Ambivalent Childhoods: A Perspective from Australia
Ambivalent Childhoods: A Perspective from Australia
Tuesday, 8 July 2025: 15:00
Location: FSE006 (Faculty of Education Sciences (FSE))
Oral Presentation
This paper explores the ambivalent position of Australian childhoods within debates around globalised childhoods and critiques of methodological nationalism. I argue that structurally and discursively Australian childhoods reflect ambivalent social forces: i) as a product of post-colonial and colonising processes and as a colonising power; ii) of bearing the imprint of forms of cultural hegemony yet being a product of successful policies of multiculturalism; and iii) of being a beneficiary of policies of decommodification, but institutionally subject to marketisation (for example in systems of education). I discuss some of the implications of these tensions and ambivalences.
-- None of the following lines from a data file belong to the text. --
AGORA2 Streptococcus mutans 2VS1: Heme synthesis
Organism: Streptococcus mutans 2VS1
7 reactions and 2 genes.

reaction | equation | compartment | EC | gene rule | PMID
Ferrochelatase, Cytosol | Fe2+ + Protoporphyrin → 2 proton + Protoheme | cytosol | - | SMU41_RS08125 | -
glutamate-1-semialdehyde aminotransferase | L-Glutamate 1-semialdehyde ⇌ 5-Amino-4-oxopentanoate | cytosol | 5.4.3.8 | - | -
Porphobilinogen Synthase | 2 5-Amino-4-oxopentanoate → 2 Water + proton + Porphobilinogen | cytosol | 4.2.1.24 | - | -
Hydroxymethylbilane Synthase | Water + 4 Porphobilinogen → Hydroxymethylbilane + 4 Ammonium | cytosol | 2.5.1.61, 4.3.1.8 | - | -
Uroporphyrinogen-Iii Synthase | Hydroxymethylbilane → Water + Uroporphyrinogen III | cytosol | 4.2.1.75 | - | -
Uroporphyrinogen Decarboxylase (Uroporphyrinogen Iii) | 4 proton + Uroporphyrinogen III → 4 Carbon dioxide + Coproporphyrinogen III | cytosol | 4.1.1.37 | - | -
Coproporphyrinogen Oxidase (O2 Required) | Coproporphyrinogen III + 2 proton + O2 → 2 Carbon dioxide + 2 Water + Protoporphyrinogen IX | cytosol | 1.3.3.3 | SMU41_RS09390 | -
# Cardiolipin Biosynthesis CL(16:1(9Z)/17:0cycw7/16:1(9Z)/14:0) (SMP0669301)

Organism: Escherichia coli (strain ATCC 8739 / DSM 1576 / Crooks)
Category: Metabolite Pathway / Metabolic
Propagated by homology from SMP0641484

## Description
Phospholipids are membrane components in E. coli. The major phospholipids of E. coli are phosphatidylethanolamine, phosphatidylglycerol, and cardiolipin. All phospholipids contain sn-glycerol-3-phosphate esterified with fatty acids at the sn-1 and sn-2 positions. The reaction starts from a glycerone phosphate (dihydroxyacetone phosphate) produced in glycolysis. The glycerone phosphate is transformed into an sn-glycerol 3-phosphate (glycerol 3 phosphate) by NADPH-driven glycerol-3-phosphate dehydrogenase. sn-Glycerol 3-phosphate is transformed to a 1-acyl-sn-glycerol 3-phosphate (lysophosphatidic acid). This can be achieved by an sn-glycerol-3-phosphate acyltransferase that interacts either with a long-chain acyl-CoA or with an acyl-[acp]. The 1-acyl-sn-glycerol 3-phosphate is transformed into a 1,2-diacyl-sn-glycerol 3-phosphate (phosphatidic acid) through a 1-acylglycerol-3-phosphate O-acyltransferase. This compound is then converted into a CPD-diacylglycerol through a CTP phosphatidate cytididyltransferase. CPD-diacylglycerol can be transformed either into an L-1-phosphatidylserine or an L-1-phosphatidylglycerol-phosphate through a phosphatidylserine synthase or a phosphatidylglycerophosphate synthase, respectively. The L-1-phosphatidylserine transforms into L-1-phosphatidylethanolamine through a phosphatidylserine decarboxylase. On the other hand, L-1-phosphatidylglycerol-phosphate gets transformed into an L-1-phosphatidyl-glycerol through a phosphatidylglycerophosphatase. These 2 products combine to produce a cardiolipin and an ethanolamine. The L-1 phosphatidyl-glycerol can also interact with cardiolipin synthase resulting in a glycerol and a cardiolipin.

## References
PMID 8041620, PMID 9278503, PMID 16738553, PMID 10074094, PMID 6251087, PMID 6997313, PMID 1557036, PMID 2995358, PMID 2002065, PMID 9205837, PMID 3042771, PMID 7610040, PMID 2846511, PMID 8940025, PMID 9097039, PMID 2846510, PMID 8905232
One subsystem of S23_minglc_871_04-11-2021 (andreas-wagner-uzh/community-assembly-2022), a genome-scale metabolic model of an organism or community that the file does not name: 3 reactions.
The model file names no subsystems; reactions are grouped by the subsystem or pathway that their identifiers have in BiGG, VMH, KEGG or MetaCyc.

1. Retinyl-palmitate palmitohydrolase
   H2O + Retinol palmitate → hdca + Retinol  (cytosol)

2. retinol: NADP+ oxidoreductase
   NADP + Retinol ⇌ NADPH + H+ + Retinal  (cytosol)

3. 11-cis-Retinol:NAD+ oxidoreductase
   NAD + 11-cis-Retinol ⇌ NADH + H+ + 11-cis-Retinal  (cytosol)

Subsystem: Retinol metabolism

At the level of theory, I explore the relevance and limitations of post-colonial theories, critiques of methodological nationalism and Southern Theory (Connell 2007) for understanding Australian childhoods. At the level of discourse and cultural contexts I examine how these ambivalences are used politically, by constructing a normative valued childhood, which serves as a political tool to scapegoat other childhoods. At the level of material distribution of resources, I discuss how these ambivalences mask substantive differences in life chances for different groups of children, this masking sometimes promulgated by childhood academics who focus on generation.